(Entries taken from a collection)
╭──

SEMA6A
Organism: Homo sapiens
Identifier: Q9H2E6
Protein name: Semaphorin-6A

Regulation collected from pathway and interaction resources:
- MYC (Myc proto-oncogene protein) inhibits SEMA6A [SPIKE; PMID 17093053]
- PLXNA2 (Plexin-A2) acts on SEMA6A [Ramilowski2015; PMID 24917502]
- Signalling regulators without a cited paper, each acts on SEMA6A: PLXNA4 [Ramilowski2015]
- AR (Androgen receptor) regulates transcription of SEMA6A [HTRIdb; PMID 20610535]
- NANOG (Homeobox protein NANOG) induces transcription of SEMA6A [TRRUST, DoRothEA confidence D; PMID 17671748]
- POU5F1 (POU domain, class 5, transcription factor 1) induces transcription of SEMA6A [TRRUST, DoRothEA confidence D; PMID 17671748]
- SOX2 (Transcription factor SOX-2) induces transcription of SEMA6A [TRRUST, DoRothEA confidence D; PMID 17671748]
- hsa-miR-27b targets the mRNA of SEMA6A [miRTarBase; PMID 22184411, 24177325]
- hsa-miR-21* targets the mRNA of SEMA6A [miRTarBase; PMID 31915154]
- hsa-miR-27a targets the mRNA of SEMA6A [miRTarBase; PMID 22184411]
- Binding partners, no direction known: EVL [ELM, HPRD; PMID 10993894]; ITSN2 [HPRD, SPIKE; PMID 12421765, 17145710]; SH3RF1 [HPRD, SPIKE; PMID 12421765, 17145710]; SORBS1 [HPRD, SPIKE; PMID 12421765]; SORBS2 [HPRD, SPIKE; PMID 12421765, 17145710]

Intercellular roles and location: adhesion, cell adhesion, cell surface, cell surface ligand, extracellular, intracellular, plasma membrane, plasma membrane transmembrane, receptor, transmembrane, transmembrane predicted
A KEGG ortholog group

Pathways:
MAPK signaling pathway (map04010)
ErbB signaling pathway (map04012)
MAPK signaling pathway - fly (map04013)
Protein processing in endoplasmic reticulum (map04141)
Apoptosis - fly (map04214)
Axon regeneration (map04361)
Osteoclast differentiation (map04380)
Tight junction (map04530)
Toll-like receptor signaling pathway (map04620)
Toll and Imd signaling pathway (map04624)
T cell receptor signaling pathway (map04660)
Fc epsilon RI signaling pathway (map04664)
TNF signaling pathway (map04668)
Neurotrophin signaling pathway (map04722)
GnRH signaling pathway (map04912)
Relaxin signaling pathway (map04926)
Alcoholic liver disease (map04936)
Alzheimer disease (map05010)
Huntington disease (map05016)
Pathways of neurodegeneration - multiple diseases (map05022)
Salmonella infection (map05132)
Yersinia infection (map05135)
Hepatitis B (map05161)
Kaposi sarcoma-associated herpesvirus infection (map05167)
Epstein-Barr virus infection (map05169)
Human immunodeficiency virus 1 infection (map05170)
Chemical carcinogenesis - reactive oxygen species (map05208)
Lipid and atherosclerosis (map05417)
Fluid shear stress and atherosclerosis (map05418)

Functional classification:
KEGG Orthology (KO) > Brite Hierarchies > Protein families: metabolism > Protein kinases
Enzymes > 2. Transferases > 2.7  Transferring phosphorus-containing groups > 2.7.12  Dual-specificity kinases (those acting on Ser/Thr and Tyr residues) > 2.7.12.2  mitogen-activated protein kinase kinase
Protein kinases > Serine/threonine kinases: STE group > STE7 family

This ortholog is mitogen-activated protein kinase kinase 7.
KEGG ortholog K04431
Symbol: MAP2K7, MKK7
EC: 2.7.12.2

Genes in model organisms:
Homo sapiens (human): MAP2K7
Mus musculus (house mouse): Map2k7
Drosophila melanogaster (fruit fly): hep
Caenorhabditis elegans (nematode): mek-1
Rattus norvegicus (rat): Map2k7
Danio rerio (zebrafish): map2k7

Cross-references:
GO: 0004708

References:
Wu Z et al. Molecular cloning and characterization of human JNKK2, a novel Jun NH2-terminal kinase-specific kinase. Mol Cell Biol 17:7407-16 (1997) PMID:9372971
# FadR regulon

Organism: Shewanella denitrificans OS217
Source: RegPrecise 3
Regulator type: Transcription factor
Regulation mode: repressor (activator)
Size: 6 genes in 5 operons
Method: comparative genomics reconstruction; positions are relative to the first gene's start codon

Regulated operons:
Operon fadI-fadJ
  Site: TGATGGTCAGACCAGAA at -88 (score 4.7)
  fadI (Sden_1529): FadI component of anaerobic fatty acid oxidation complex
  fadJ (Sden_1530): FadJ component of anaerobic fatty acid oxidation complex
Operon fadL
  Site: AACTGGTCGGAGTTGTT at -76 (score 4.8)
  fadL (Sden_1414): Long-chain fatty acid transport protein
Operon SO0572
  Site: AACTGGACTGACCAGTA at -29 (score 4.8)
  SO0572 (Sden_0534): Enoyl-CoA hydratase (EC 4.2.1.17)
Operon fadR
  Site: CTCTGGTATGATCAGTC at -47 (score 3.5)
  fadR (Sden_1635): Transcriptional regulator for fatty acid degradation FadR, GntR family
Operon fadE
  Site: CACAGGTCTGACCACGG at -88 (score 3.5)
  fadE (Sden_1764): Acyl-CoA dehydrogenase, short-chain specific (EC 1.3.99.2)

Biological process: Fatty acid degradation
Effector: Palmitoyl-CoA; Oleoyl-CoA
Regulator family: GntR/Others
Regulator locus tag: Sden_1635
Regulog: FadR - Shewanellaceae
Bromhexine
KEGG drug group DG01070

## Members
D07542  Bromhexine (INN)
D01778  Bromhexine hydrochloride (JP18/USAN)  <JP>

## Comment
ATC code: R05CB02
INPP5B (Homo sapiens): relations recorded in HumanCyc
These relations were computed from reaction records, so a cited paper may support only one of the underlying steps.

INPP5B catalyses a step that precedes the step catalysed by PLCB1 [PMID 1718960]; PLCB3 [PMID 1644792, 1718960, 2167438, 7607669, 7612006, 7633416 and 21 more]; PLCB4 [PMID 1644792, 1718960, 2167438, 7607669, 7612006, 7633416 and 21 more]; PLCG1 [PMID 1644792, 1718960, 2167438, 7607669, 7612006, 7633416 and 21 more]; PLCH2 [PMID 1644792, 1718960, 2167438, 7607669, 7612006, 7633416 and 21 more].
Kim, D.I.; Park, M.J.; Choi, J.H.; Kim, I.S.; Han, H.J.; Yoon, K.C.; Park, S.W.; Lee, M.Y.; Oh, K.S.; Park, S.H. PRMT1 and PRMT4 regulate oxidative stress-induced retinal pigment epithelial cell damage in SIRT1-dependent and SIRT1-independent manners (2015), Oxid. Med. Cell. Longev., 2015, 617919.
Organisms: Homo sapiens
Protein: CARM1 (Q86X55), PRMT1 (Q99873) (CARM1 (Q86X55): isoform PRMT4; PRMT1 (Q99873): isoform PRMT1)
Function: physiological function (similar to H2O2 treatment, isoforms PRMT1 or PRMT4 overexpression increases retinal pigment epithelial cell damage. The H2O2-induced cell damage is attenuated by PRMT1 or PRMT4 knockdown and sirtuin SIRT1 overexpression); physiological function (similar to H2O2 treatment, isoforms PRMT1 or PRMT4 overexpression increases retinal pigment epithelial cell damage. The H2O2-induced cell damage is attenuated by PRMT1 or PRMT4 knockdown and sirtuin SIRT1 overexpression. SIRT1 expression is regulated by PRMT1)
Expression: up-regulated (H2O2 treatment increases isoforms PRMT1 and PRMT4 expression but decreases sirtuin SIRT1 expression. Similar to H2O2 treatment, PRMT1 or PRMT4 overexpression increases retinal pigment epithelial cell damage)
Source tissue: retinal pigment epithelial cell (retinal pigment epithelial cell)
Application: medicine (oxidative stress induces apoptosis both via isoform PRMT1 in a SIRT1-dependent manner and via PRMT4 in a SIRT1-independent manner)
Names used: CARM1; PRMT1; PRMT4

╰──

Task instructions => Above are the records; report each line in them that includes the word "receptor".

Solution to this task =>
- AR (Androgen receptor) regulates transcription of SEMA6A [HTRIdb; PMID 20610535]
Intercellular roles and location: adhesion, cell adhesion, cell surface, cell surface ligand, extracellular, intracellular, plasma membrane, plasma membrane transmembrane, receptor, transmembrane, transmembrane predicted
Toll-like receptor signaling pathway (map04620)
T cell receptor signaling pathway (map04660)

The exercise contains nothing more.